Un Genevois consacré prince des PME au pays des cheikhs

Par Julien de Weck. Mis à jour le 22.02.2012 9 Commentaires

L'entreprise de Michael Lahyani, un site d’annonces immobilières en ligne, s’est classée au 3e rang du top 100 du Dubai SME.

Michael Lahyani dans son bureau à Dubaï, en novembre 2011.

Michael Lahyani dans son bureau à Dubaï, en novembre 2011.
Image: Julien de Weck

Propertyfinder.ae, l'équivalent du site Homegate aux Emirats arabes unis, vient de se classer au 3e rang des 100 PME dubaïotes. Ce classement, réalisé en fonction de critères de performances et de développements, a consacré mardi dernier la société du Genevois Michael Lahyani, 31 ans. Rencontre.

Media city, l’aire 2.0 de Dubaï. Un quartier vertigineux, qui se scrute la tête au ciel. Au quinzième étage de la Shatha Tower, l’équipe de Michael Layhani s’affaire dans l’open space.

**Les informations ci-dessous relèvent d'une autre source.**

archaetidylserine + H(+) = archaetidylethanolamine + CO2
Rhea reaction RHEA:51488

Left side:
- archaetidylserine [2,3-bis-O-(geranylgeranyl)-sn-glycero-3-phospho-L-serine(1−)]: CHEBI:71517; formula C46H77NO8P, charge -1; SMILES CC(C)=CCC/C(C)=C/CC/C(C)=C/CC/C(C)=C/COC[C@@H](COP(=O)([O-])OC[C@H]([NH3+])C(=O)[O-])OC/C=C(\C)CC/C=C(\C)CC/C=C(\C)CCC=C(C)C
- H(+) [hydron]: CHEBI:15378; formula H, charge 1; SMILES [H+]
Right side:
- archaetidylethanolamine [2,3-bis-O-(geranylgeranyl)-sn-glycero-3-phosphoethanolamine zwitterion]: CHEBI:134176; formula C45H78NO6P, charge 0; SMILES CC(C)=CCC/C(C)=C/CC/C(C)=C/CC/C(C)=C/COC[C@@H](COP(=O)([O-])OCC[NH3+])OC/C=C(\C)CC/C=C(\C)CC/C=C(\C)CCC=C(C)C
- CO2 [carbon dioxide]: CHEBI:16526; formula CO2, charge 0; SMILES O=C=O
Reaction SMILES (left to right): CC(C)=CCC/C(C)=C/CC/C(C)=C/CC/C(C)=C/COC[C@@H](COP(=O)([O-])OC[C@H]([NH3+])C(=O)[O-])OC/C=C(\C)CC/C=C(\C)CC/C=C(\C)CCC=C(C)C.[H+]>>CC(C)=CCC/C(C)=C/CC/C(C)=C/CC/C(C)=C/COC[C@@H](COP(=O)([O-])OCC[NH3+])OC/C=C(\C)CC/C=C(\C)CC/C=C(\C)CCC=C(C)C.O=C=O
Status: approved, chemically balanced.
Cross-references: MetaCyc RXN-10935

Enzymes curated in Swiss-Prot (9 proteins, 9 organisms):
- Archaeoglobus fulgidus (strain ATCC 49558 / DSM 4304 / JCM 9628 / NBRC 100126 / VC-16): asd, Putative archaetidylserine decarboxylase proenzyme (O28234; curator inference; PMID:16243780)
- Halobacterium salinarum (strain ATCC 700922 / JCM 11081 / NRC-1) (Halobacterium halobium): asd, Putative archaetidylserine decarboxylase proenzyme (Q9HN46; by sequence model)
- Methanocaldococcus jannaschii (strain ATCC 43067 / DSM 2661 / JAL-1 / JCM 10045 / NBRC 100440) (Methanococcus jannaschii): asd, Putative archaetidylserine decarboxylase proenzyme (Q58227; by sequence model)
- Methanococcoides burtonii (strain DSM 6242 / NBRC 107633 / OCM 468 / ACE-M): asd, Putative archaetidylserine decarboxylase proenzyme (Q12U14; by sequence model)
- Methanopyrus kandleri (strain AV19 / DSM 6324 / JCM 9639 / NBRC 100938): asd, Putative archaetidylserine decarboxylase proenzyme (Q8TYX9; by sequence model)
- Methanosarcina acetivorans (strain ATCC 35395 / DSM 2834 / JCM 12185 / C2A): asd, Putative archaetidylserine decarboxylase proenzyme (Q8TUF2; by sequence model)
- Methanosarcina barkeri (strain Fusaro / DSM 804): asd, Putative archaetidylserine decarboxylase proenzyme (Q46E43; by sequence model)
- Methanosarcina mazei (strain ATCC BAA-159 / DSM 3647 / Goe1 / Go1 / JCM 11833 / OCM 88) (Methanosarcina frisia): asd, Putative archaetidylserine decarboxylase proenzyme (Q8PX20; by sequence model)
- Methanothermobacter thermautotrophicus (strain ATCC 29096 / DSM 1053 / JCM 10044 / NBRC 100330 / Delta H) (Methanobacterium thermoautotrophicum): asd, Putative archaetidylserine decarboxylase proenzyme (O27105; by sequence model)

Literature: PMID:16243780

L’entrepreneur y dirige Propertyfinder.ae, un site internet d’annonces immobilières qu’il a créé, devenu en l’espace de six ans le premier portail des Emirats arabes unis. Derrière les écrans, une mappemonde de visages formée par quinze nationalités. Côté fenêtre, le bureau du boss, 31 ans. La success story helvétique au pays des cheikhs.

Le destin émirati de Michael Lahyani débute en 2004. Diplômé de HEC Lausanne, ce fils de marchand d’art genevois se rend à Dubaï en visite. Premières impressions. «A l’époque, la ville était une immense maquette aux projets mégalo. L’effervescence qui y régnait m’a immédiatement stimulé.» Son regard se tourne vers la baie vitrée. Dehors, l’horizon se lit à la verticale. A perte de vue, des murs de gratte-ciel qui narguent le désert. «En Suisse, je venais de cofonder un magazine dédié aux passionnés de chevaux. Quand j’ai réalisé le culte que vouait les Emirati aux équidés, j’avais trouvé ma porte d’entrée à Dubaï.» De retour à Genève, il contacte ses annonceurs et lance dans la foulée une version destinée au Golfe. Premier succès. Il pose ses valises quelques mois plus tard dans la cité portuaire. Avant d’enchaîner.

Vie de nabab

Du bagou, une bonne gueule et des idées à revendre. Michael Lahyani incarne l’entrepreneur décomplexé, voire énervant. La vie à Dubaï ? «Le domaine de tous les possibles. Un chauffeur, une employée de maison et le soleil 330 jours par an», rigole le Genevois. Qui se mue volontiers en provocateur: «Vous pouvez écrire nabab, ça fera jaser au bout du lac.» Dont acte.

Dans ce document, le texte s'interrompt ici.